▶ **Task prompt**
Give the number of lines in the data below containing the word "DEPOD", with no other text.

▶ **Provided data**
◆ ◆ ◆ ◆ ◆ ◆ ◆

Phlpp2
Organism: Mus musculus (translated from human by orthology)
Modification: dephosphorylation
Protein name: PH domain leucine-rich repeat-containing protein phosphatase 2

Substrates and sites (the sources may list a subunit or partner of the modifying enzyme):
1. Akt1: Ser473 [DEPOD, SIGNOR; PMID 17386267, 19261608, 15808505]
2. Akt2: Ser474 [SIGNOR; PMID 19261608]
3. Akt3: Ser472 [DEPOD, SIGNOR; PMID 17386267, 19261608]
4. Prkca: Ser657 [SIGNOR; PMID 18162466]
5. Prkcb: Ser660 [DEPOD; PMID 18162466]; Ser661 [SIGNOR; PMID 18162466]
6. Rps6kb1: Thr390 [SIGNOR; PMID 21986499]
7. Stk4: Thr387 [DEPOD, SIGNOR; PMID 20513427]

◆ ◆ ◆ ◆ ◆ ◆ ◆

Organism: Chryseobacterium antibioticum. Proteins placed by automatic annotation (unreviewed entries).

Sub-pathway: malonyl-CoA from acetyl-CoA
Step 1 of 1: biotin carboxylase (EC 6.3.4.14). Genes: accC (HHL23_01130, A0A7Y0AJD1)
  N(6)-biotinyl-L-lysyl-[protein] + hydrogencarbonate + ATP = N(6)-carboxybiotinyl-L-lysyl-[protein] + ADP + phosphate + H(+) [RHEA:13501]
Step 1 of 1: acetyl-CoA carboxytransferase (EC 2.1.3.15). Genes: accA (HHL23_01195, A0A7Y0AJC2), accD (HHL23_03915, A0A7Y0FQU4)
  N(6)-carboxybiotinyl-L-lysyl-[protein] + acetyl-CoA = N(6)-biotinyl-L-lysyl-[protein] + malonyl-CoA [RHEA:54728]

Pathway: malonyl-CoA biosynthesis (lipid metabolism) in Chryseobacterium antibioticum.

◆ ◆ ◆ ◆ ◆ ◆ ◆

▶ **Reply to the exercise**
4